Correlation Between BriQ Properties and Thrace Plastics
Can any of the company-specific risk be diversified away by investing in both BriQ Properties and Thrace Plastics at the same time? Although using a correlation coefficient on its own may not help to predict future stock returns, this module helps to understand the diversifiable risk of combining BriQ Properties and Thrace Plastics into the same portfolio, which is an essential part of the fundamental portfolio management process.

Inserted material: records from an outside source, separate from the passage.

- 3-Aminopropanal <=> beta-Alanine. 3-Aminopropanal + NAD+ + H2O <=> beta-Alanine + NADH + H+ (R00904, EC 1.2.1.3). Catalysed by aldehyde dehydrogenase (NAD+): HC251_01810, HC251_06750, HC251_10915, HC251_19795.
- dTDP-glucose <=> dTDP-4-oxo-6-deoxy-D-glucose. dTDP-glucose <=> dTDP-4-oxo-6-deoxy-D-glucose + H2O (R06513, EC 4.2.1.46). Catalysed by dTDP-glucose 4,6-dehydratase: HC251_08320.
- CDP-3,6-dideoxy-D-glucose <=> CDP-3,6-dideoxy-D-mannose (R04266, EC 5.1.3.10). Catalysed by CDP-paratose 2-epimerase: HC251_08360.
- L-Glutamate + L-Cysteine <=> gamma-L-Glutamyl-L-cysteine. ATP + L-Glutamate + L-Cysteine <=> ADP + Orthophosphate + gamma-L-Glutamyl-L-cysteine (R00894, EC 6.3.2.2). Catalysed by glutamate---cysteine ligase / carboxylate-amine ligase: HC251_07405, HC251_13835.
- L-Histidine <=> Hercynine. L-Histidine + 3 S-Adenosyl-L-methionine + H+ <=> Hercynine + 3 S-Adenosyl-L-homocysteine (R01169, EC 2.1.1.44). Catalysed by L-histidine Nalpha-methyltransferase: egtD (HC251_03785).
- UDP-N-acetyl-alpha-D-glucosamine <=> UDP-N-acetyl-2-amino-2-deoxy-D-glucuronate. UDP-N-acetyl-alpha-D-glucosamine + 2 NAD+ + H2O <=> UDP-N-acetyl-2-amino-2-deoxy-D-glucuronate + 2 NADH + 2 H+ (R00421, EC 1.1.1.136). Catalysed by UDP-N-acetyl-D-glucosamine dehydrogenase: HC251_07830.
- Decaprenol phosphate + UDP-N-acetyl-D-glucosamine <=> GlcNAc-pyrophosphoryldecaprenol. UDP-N-acetyl-D-glucosamine + Decaprenol phosphate <=> UMP + GlcNAc-pyrophosphoryldecaprenol (R12075, EC 2.7.8.35). Catalysed by UDP-GlcNAc:undecaprenyl-phosphate/decaprenyl-phosphate GlcNAc-1-phosphate transferase: HC251_20630.
- 1D-myo-Inositol 3-phosphate <=> myo-Inositol. 1D-myo-Inositol 3-phosphate + H2O <=> myo-Inositol + Orthophosphate (R01187, EC 3.1.3.25). Catalysed by myo-inositol-1(or 4)-monophosphatase: HC251_10135, HC251_10260.
- 5-Hydroxy-L-tryptophan <=> Serotonin. 5-Hydroxy-L-tryptophan <=> Serotonin + CO2 (R02701, EC 4.1.1.28). Catalysed by aromatic-L-amino-acid/L-tryptophan decarboxylase: HC251_01655.
- 3,4-Dihydroxy-L-phenylalanine <=> Dopamine. 3,4-Dihydroxy-L-phenylalanine <=> Dopamine + CO2 (R02080, EC 4.1.1.28). Catalysed by aromatic-L-amino-acid/L-tryptophan decarboxylase: HC251_01655.
- (R)-2-Methylmalate <=> 2-Methylmaleate. (R)-2-Methylmalate <=> 2-Methylmaleate + H2O (R03896, EC 4.2.1.35). Catalysed by 3-isopropylmalate/(R)-2-methylmalate dehydratase large subunit: leuC.
- 2-Methylmaleate <=> D-erythro-3-Methylmalate. 2-Methylmaleate + H2O <=> D-erythro-3-Methylmalate (R03898, EC 4.2.1.35). Catalysed by 3-isopropylmalate/(R)-2-methylmalate dehydratase large subunit: leuC.
- D-erythro-3-Methylmalate <=> 2-Oxobutanoate. 2-Oxobutanoate + CO2 + NADH + H+ <=> D-erythro-3-Methylmalate + NAD+ (R00994, EC 1.1.1.85). Catalysed by 3-isopropylmalate dehydrogenase: HC251_20125.
- 2-Oxo-2,3-dihydrofuran-5-acetate <=> 3-Oxoadipate. 2-Oxo-2,3-dihydrofuran-5-acetate + H2O <=> 3-Oxoadipate (R02991, EC 3.1.1.24). Catalysed by 3-oxoadipate enol-lactonase: HC251_03660, HC251_16700.
- 1-Acyl-sn-glycerol 3-phosphate <=> Phosphatidate. Phosphatidate + CoA <=> 1-Acyl-sn-glycerol 3-phosphate + Acyl-CoA (R02241, EC 2.3.1.51). Catalysed by 1-acyl-sn-glycerol-3-phosphate acyltransferase: HC251_10680, HC251_13960.
- 1,2-Diacyl-sn-glycerol <=> Triacylglycerol. Triacylglycerol + CoA <=> 1,2-Diacyl-sn-glycerol + Acyl-CoA (R02251, EC 2.3.1.20). Catalysed by wax synthase / diacylglycerol O-acyltransferase: HC251_03970, HC251_16300, HC251_16430, HC251_17870, HC251_21215.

By analyzing existing cross correlation between BriQ Properties Real and Thrace Plastics Holding, you can compare the effects of market volatilities on BriQ Properties and Thrace Plastics and check how they will diversify away market risk if combined in the same portfolio for a given time horizon. You can also utilize pair trading strategies of matching a long position in BriQ Properties with a short position of Thrace Plastics. Check out your portfolio center. Please also check ongoing floating volatility patterns of BriQ Properties and Thrace Plastics.
Diversification Opportunities for BriQ Properties and Thrace Plastics
-0.19 | Correlation Coefficient |
Good diversification
The 3 months correlation between BriQ and Thrace is -0.19. Overlapping area represents the amount of risk that can be diversified away by holding BriQ Properties Real and Thrace Plastics Holding in the same portfolio, assuming nothing else is changed. The correlation between historical prices or returns on Thrace Plastics Holding and BriQ Properties is a relative statistical measure of the degree to which these equity instruments tend to move together. The correlation coefficient measures the extent to which returns on BriQ Properties Real are associated (or correlated) with Thrace Plastics. Values of the correlation coefficient range from -1 to +1, where. The correlation of zero (0) is possible when the price movement of Thrace Plastics Holding has no effect on the direction of BriQ Properties i.e., BriQ Properties and Thrace Plastics go up and down completely randomly.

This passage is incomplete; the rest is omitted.